The first thing infants experience at birth is fear of abandonment -- if someone doesn't take care of them, they will die. So they seek the love of their caretakers by imitating them, feeling if they are like their caretakers, the caretakers will love them, and always be there for them when they need help.

This imitation process establishes the parent-child relationship. It is how our children internalize their character, values and sense of purpose. Unfortunately, since we parents are imperfect, they also imitate our shortcomings.

The author complains that her children broke all the rules by pouring syrup over her father's TV set. However she broke all the rules with her article. Her children are simply imitating her spirit.

Following that logic, the article blaming children for problems in the home is generally supported by almost 1/3 of a million readers. By imitation, aren't their children generally learning to blame someone else for problems they cause?

So children's love for us is centered first on how well we take care of their survival, which, as they grow, unconsciously morphs into how well we are preparing them for life. I had a strained relationship with my step-father who was very strict and very much unlike me. But I trusted him because I knew he was committed to preparing me for life.

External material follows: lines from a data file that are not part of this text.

Regulon: S15 regulon
Species: Shewanella frigidimarina NCIMB 400
Database: RegPrecise 3
Biological process: Ribosome biogenesis
Regulator family: RF00114
Regulog: S15 - Shewanellaceae
Regulator type: RNA regulatory element
Size: 1 genes in 1 operons
Method: comparative genomics reconstruction; positions are relative to the first gene's start codon

Regulated operons:
Operon rpsO
  Element: ACTCTGGCTGAGTTA... at -56 (score 96.2)
  rpsO (Sfri_0993): SSU ribosomal protein S15p (S13e)
EC 1.1.1.431: D-xylose reductase (NADPH) (BRENDA) (part 2 of 5)
Reaction: xylitol + NAD(P)+ = D-xylose + NAD(P)H + H+

Metals and ions:
- Li+ (Ca2+, Li+, Mg2+, Mn2+ and NH4+ at 10 mM decrease activity by 10-50%); Scheffersomyces shehatae [Wang 2007]
- Mg2+ (Ca2+, Li+, Mg2+, Mn2+ and NH4+ at 10 mM decrease activity by 10-50%); Scheffersomyces shehatae [Wang 2007]
- Mn2+ (Ca2+, Li+, Mg2+, Mn2+ and NH4+ at 10 mM decrease activity by 10-50%); Scheffersomyces shehatae [Wang 2007]
- NH4+ (Ca2+, Li+, Mg2+, Mn2+ and NH4+ at 10 mM decrease activity by 10-50%); Scheffersomyces shehatae [Wang 2007]

Activators (+):
- bovine serum albumin (1 mg/ml. the specific activity is increased by 20-30%); Scheffersomyces shehatae [Wang 2007]
- EDTA (1 mM, 30% activation); Scheffersomyces shehatae [Wang 2007]
- Triton X-100 (0.1%, the specific activity is increased by 2030%); Scheffersomyces shehatae [Wang 2007]
- Tween 20 (0.1%, the specific activity is increased by 20-30%); Scheffersomyces shehatae [Wang 2007]
- Tween 80 (0.1%, the specific activity is increased by 20-30%); Scheffersomyces shehatae [Wang 2007]

Inhibitors (-):
- wild-type and engineered enzymes are resistant to the addition of EDTA and are not much impaired by non-ionic detergents like Tweens or Triton X-100, but they are sensitive to SDS, PMSF and 2-mercaptoethanol; Saccharomyces cerevisiae [Hossain 2019]
- 2-mercaptoethanol; Saccharomyces cerevisiae [Hossain 2019]
- 5-hydroxymethylfurfural; Candida tropicalis [Rafiqul 2015b]
- 5-hydroxymethylfurfural (mixed inhibition type); Debaryomyces nepalensis [Paidimuddala 2017]
- acetate (mixed inhibition type); Debaryomyces nepalensis [Paidimuddala 2017]
- acetic acid; Candida tropicalis [Rafiqul 2015b]
- acetic acid (mixed inhibition); Thermomyces lanuginosus [Zhang 2019]
- benzoic acid; Thermomyces lanuginosus [Zhang 2019]
- Ca2+ (slight inhibition at 2 mM); Thermomyces lanuginosus [Zhang 2019]
- Cinnamic acid; Thermomyces lanuginosus [Zhang 2019]
- coumaric acid; Thermomyces lanuginosus [Zhang 2019]
- Cu2+ (strong inhibition at 2 mM); Thermomyces lanuginosus [Zhang 2019]
- DL-DTT (inhibits DnXR via mixed inhibition mechanism, a covalent adduct is formed between the nicotinamide ring and enzyme-bound DTT (NADP-DTT). In the DnXR complex, DTT is bound in the substrate-binding pocket in an orientation expected for a four-carbon open chain sugar alcohol, reminiscent of a product-bound form. The tertiary structure has an eight stranded barrel (beta1-beta8) is flanked by eight helices (alpha1-alpha8). A beta-hairpin caps the N-terminal end of the barrel while the C-terminal end contains the conserved active site groove. The extended C-terminal region containing two helices reaches over the active site with the terminal loop that is stabilized by interactions with residues from loop 4. Sequence comparisons); Debaryomyces nepalensis [Paidimuddala 2018]
- DTT (1 mM, 35% inhibition); Scheffersomyces shehatae [Wang 2007]
- DTT (slight inhibition at 2 mM); Thermomyces lanuginosus [Zhang 2019]
- EDTA (slight inhibition at 2 mM); Thermomyces lanuginosus [Zhang 2019]
- Fe2+ (moderate inhibition at 2 mM); Thermomyces lanuginosus [Zhang 2019]
- ferulic acid (mixed inhibition); Thermomyces lanuginosus [Zhang 2019]
- furfural; Candida tropicalis [Rafiqul 2015b]
- furfural (mixed inhibition type); Debaryomyces nepalensis [Paidimuddala 2017]
- gallic acid; Thermomyces lanuginosus [Zhang 2019]
- gallic acid (mixed inhibition type); Debaryomyces nepalensis [Paidimuddala 2017]
- meso-erythritol (inhibits DnXR via mixed inhibition mechanism); Debaryomyces nepalensis [Paidimuddala 2018]
- Mg2+ (slight inhibition at 2 mM); Thermomyces lanuginosus [Zhang 2019]
- Mn2+ (slight inhibition at 2 mM); Thermomyces lanuginosus [Zhang 2019]
- N-bromosuccinimide (NADPH protects); Neurospora crassa [Rawat 1996]
- NADH; Yamadazyma tenuis [Kratzer 2006]
- NADP+ (competitive inhibitor against NADPH; for monospecific xylose reductase (msXR) and dual specific xylose reductase (dsXR) NADP+ behaves as a competitive inhibitor against NADPH. Competitive inhibition of is observed both at unsaturating and saturating concentrations of xylose); [Candida] intermedia [Nidetzky 2003]
- NADPH (competitive inhibitor against NADP+; for monospecific xylose reductase (msXR) and dual specific xylose reductase (dsXR) NADPH behaves as a competitive inhibitor against NADP+. Competitive inhibition of is observed both at unsaturating and saturating concentrations of xylitol); [Candida] intermedia [Nidetzky 2003]
- phenol (competitive inhibition); Debaryomyces nepalensis [Paidimuddala 2017]
- PMSF; Saccharomyces cerevisiae [Hossain 2019]
- SDS; Saccharomyces cerevisiae [Hossain 2019]
- Tannic acid; Candida tropicalis [Rafiqul 2015b]
- Triton X-100 (slight inhibition); Saccharomyces cerevisiae [Hossain 2019]
- Tween 20 (slight to moderate inhibition); Saccharomyces cerevisiae [Hossain 2019]
- Tween 80 (slight to moderate inhibition); Saccharomyces cerevisiae [Hossain 2019]
- Vanillin (mixed inhibition); Thermomyces lanuginosus [Zhang 2019]
- Vanillin (mixed inhibition type); Debaryomyces nepalensis [Paidimuddala 2017]
- Zn2+ (moderate inhibition at 2 mM); Thermomyces lanuginosus [Zhang 2019]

I looked like my biological father and shared his personality, but I shared the character and values of my step-father and love him as my father.

Sometimes parents want a relationship with their child involving their concept of love. The child will generally resist this, since we are wanting something from them, instead of keeping our focus on their growth -- their concept of love. In fact, they may manipulate our love to have life more on their terms, even though they know this is wrong for both of us.

I believe parenting is the ultimate human challenge; even when we do it right, we often end up feeling like a sucked lemon. But it brings out our best. I founded a network of seven schools, but the most important thing I've done is helping my wife raise three children to be better people than their parents, and then assisting them do the same with their nine children.

Humility is central in effective parenting; as Kahlil Gibran says in The Prophet:

Your children are not your children.
They are the sons and daughters of life longing for itself.
They come through you, but not from you,
And though they are with you, they belong not to you....

So when we have child rearing concerns, we should always first consider our parenting. Two and three year olds are naturally beginning to express their potentials. If we don't like how they are doing it, we might first ask, Have we been giving them more freedom and responsibility than they can handle? Have we made discipline and structure too loose? Do we need to be better models of growth?

I find parents who have the humility to deal with such questions are much more successful in raising children.